▶ INPUT RECORDS
========================================

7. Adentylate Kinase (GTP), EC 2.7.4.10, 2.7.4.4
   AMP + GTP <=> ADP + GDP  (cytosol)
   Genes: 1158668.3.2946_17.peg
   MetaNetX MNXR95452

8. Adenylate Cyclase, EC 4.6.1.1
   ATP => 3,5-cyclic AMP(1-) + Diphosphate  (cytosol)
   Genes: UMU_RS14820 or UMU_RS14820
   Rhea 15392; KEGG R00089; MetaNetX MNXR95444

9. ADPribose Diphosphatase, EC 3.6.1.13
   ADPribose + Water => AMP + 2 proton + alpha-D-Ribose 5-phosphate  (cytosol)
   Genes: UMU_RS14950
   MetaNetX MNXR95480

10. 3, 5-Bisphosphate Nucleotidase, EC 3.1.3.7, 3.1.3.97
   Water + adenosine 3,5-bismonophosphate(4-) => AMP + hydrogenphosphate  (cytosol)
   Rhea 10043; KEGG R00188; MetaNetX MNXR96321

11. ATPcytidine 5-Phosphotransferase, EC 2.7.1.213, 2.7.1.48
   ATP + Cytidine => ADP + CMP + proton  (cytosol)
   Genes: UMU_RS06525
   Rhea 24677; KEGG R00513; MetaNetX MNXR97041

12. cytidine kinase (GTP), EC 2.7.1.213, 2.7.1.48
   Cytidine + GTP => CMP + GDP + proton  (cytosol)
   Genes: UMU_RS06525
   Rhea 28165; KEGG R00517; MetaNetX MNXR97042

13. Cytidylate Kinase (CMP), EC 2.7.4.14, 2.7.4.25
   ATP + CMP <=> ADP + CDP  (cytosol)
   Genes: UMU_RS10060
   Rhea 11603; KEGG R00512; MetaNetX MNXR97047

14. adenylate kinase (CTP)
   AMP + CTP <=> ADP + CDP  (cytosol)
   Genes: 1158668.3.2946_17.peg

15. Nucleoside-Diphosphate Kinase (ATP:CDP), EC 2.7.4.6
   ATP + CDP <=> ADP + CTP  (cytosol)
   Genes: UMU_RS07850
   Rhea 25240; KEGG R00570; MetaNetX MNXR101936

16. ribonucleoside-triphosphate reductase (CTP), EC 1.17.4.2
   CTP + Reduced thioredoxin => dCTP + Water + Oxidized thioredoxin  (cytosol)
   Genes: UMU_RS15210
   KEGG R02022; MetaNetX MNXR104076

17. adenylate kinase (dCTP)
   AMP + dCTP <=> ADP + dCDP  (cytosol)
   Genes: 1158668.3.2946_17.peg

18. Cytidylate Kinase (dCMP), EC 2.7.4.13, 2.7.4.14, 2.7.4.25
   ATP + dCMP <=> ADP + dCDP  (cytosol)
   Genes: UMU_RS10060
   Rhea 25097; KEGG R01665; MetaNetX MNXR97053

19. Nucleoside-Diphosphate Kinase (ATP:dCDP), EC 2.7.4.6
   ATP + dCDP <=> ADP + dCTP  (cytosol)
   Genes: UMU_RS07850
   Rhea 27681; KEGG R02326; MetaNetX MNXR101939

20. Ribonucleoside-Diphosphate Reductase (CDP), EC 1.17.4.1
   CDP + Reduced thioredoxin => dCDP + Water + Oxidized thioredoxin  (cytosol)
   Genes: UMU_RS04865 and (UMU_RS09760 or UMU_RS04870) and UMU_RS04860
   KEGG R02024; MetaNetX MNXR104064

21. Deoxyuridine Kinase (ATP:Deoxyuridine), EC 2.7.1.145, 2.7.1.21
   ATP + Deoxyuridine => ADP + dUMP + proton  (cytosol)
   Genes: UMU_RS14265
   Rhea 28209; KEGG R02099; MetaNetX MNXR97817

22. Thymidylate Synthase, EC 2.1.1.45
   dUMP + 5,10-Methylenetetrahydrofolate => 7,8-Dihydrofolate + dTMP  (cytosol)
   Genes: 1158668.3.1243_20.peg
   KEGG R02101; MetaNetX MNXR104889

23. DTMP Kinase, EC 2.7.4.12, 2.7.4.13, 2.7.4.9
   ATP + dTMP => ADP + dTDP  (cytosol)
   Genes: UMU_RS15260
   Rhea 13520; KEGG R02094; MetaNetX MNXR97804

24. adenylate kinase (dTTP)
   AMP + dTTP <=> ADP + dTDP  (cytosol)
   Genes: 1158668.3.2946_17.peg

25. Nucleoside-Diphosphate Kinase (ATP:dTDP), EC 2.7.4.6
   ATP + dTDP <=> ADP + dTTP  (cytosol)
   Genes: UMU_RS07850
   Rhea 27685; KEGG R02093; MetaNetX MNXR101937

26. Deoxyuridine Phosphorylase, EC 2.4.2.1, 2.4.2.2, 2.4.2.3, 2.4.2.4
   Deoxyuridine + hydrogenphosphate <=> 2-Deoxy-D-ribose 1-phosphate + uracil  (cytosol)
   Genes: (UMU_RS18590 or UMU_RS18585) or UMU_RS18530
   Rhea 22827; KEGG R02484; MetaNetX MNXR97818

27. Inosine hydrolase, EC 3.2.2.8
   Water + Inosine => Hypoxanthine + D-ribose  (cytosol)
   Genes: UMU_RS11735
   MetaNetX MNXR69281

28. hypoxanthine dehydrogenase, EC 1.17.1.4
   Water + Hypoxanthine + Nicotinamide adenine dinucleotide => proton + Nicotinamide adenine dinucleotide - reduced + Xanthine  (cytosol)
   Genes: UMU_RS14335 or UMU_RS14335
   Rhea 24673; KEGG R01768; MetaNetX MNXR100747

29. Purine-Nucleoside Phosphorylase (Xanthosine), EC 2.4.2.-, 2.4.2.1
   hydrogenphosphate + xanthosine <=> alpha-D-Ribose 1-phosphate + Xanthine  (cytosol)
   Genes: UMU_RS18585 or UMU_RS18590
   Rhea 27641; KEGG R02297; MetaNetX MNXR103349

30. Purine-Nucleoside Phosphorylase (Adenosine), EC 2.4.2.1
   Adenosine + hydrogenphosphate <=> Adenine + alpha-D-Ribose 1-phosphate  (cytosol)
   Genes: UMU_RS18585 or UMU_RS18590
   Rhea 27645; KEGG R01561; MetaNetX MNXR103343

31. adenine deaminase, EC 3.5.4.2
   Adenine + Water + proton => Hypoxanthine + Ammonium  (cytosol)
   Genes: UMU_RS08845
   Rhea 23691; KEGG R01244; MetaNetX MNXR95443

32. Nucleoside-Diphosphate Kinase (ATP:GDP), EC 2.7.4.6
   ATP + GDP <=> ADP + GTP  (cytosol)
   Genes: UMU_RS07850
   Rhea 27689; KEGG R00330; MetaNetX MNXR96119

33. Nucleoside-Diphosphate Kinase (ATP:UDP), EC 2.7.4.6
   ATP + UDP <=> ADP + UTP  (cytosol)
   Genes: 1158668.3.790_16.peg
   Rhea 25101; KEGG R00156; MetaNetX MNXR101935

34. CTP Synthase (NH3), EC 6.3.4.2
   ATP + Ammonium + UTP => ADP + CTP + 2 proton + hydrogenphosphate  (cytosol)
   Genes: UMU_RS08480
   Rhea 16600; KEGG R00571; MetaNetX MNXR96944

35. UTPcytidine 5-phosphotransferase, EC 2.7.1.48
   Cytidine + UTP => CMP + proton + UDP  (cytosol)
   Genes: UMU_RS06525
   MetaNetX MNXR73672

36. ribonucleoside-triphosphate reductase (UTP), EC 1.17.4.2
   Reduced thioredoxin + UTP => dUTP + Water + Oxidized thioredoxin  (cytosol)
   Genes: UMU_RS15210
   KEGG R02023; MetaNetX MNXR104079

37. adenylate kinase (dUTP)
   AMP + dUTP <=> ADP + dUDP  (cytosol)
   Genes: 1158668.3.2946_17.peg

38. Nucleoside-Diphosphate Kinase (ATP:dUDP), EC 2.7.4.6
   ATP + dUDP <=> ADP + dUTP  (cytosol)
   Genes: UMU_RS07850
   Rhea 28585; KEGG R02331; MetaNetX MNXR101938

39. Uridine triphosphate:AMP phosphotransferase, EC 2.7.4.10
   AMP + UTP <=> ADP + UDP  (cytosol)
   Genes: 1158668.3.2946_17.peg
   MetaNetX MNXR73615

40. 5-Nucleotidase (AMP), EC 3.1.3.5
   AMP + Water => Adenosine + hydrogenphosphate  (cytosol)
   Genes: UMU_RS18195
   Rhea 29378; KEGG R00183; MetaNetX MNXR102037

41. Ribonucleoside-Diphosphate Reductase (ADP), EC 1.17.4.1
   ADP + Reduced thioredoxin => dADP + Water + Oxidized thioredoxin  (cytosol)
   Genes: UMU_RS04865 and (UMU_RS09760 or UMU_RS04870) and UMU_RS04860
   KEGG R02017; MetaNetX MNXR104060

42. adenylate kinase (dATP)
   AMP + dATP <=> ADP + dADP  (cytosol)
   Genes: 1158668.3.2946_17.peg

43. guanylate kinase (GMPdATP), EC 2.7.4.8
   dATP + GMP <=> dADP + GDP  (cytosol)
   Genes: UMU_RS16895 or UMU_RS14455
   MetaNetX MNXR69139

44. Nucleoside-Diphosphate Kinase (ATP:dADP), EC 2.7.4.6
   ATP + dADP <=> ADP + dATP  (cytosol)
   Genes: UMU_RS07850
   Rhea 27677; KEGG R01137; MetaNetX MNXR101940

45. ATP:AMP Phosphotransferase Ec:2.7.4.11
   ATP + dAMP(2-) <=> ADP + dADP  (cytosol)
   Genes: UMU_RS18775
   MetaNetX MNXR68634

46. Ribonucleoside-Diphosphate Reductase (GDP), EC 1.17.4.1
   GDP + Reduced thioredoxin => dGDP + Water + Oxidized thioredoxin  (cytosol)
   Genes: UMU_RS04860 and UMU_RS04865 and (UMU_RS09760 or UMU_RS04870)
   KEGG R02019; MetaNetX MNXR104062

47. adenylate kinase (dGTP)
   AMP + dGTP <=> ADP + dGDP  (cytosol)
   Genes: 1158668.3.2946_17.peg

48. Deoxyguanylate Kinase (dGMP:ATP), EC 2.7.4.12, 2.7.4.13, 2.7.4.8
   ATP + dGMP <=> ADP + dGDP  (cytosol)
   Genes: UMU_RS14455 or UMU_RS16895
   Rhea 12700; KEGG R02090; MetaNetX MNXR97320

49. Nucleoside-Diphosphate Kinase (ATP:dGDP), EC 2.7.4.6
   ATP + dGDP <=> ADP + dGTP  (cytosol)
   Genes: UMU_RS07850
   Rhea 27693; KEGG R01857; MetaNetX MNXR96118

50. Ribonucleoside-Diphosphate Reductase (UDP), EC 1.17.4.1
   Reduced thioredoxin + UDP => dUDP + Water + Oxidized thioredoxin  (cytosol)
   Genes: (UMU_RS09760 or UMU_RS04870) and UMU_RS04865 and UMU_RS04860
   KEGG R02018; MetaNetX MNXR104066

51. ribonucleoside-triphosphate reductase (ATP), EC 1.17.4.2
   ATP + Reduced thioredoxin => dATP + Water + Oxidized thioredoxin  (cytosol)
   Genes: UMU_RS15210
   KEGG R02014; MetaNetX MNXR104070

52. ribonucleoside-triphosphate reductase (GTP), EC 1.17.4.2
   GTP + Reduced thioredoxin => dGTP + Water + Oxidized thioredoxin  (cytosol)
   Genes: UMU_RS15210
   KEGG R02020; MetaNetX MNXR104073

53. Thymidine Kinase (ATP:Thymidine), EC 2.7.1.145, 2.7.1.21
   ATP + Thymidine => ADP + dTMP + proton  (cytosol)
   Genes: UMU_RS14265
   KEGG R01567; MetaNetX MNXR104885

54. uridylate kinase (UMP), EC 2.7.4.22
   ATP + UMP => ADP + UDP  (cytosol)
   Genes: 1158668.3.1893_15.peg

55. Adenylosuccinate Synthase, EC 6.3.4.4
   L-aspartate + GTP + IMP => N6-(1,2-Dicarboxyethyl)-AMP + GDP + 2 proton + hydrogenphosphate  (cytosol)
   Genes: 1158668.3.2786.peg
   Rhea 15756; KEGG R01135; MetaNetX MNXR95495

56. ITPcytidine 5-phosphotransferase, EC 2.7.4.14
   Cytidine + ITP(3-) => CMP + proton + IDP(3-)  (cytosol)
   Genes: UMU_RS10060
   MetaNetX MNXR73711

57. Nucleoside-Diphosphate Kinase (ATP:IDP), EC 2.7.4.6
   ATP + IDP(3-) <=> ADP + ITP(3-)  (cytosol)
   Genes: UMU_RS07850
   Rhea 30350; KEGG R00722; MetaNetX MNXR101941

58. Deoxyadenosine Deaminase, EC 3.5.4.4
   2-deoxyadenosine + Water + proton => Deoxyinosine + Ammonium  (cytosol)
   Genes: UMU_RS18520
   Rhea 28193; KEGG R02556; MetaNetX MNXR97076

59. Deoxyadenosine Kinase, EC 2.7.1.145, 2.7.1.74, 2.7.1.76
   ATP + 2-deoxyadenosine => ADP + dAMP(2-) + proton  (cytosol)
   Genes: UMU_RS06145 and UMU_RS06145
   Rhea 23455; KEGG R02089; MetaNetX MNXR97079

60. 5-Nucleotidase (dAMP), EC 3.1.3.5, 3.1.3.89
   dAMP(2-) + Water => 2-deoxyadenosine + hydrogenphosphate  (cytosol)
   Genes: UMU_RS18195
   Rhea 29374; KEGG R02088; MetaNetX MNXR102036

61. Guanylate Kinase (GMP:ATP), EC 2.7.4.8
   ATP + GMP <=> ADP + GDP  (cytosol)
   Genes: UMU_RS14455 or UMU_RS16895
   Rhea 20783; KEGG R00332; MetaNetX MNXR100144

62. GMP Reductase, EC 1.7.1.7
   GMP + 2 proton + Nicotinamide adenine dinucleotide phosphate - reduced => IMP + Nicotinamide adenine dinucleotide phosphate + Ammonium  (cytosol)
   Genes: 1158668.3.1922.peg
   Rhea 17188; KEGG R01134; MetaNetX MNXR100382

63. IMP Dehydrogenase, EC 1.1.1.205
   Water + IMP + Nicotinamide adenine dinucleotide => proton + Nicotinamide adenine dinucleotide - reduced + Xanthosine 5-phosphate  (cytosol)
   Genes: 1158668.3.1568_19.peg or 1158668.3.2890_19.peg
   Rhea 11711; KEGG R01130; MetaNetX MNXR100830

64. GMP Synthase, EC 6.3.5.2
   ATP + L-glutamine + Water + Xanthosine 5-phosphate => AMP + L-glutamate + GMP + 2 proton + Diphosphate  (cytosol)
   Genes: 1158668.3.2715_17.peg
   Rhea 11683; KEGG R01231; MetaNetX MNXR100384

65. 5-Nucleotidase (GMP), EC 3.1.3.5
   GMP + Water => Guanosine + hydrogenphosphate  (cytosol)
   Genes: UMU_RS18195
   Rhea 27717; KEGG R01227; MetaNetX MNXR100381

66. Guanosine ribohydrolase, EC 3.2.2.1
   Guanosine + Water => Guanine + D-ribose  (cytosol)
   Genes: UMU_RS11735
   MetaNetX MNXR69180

========================================

▶ TASK
Show each line of the records above containing "dGDP".

▶ REPLY
   GDP + Reduced thioredoxin => dGDP + Water + Oxidized thioredoxin  (cytosol)
   AMP + dGTP <=> ADP + dGDP  (cytosol)
   ATP + dGMP <=> ADP + dGDP  (cytosol)
49. Nucleoside-Diphosphate Kinase (ATP:dGDP), EC 2.7.4.6
   ATP + dGDP <=> ADP + dGTP  (cytosol)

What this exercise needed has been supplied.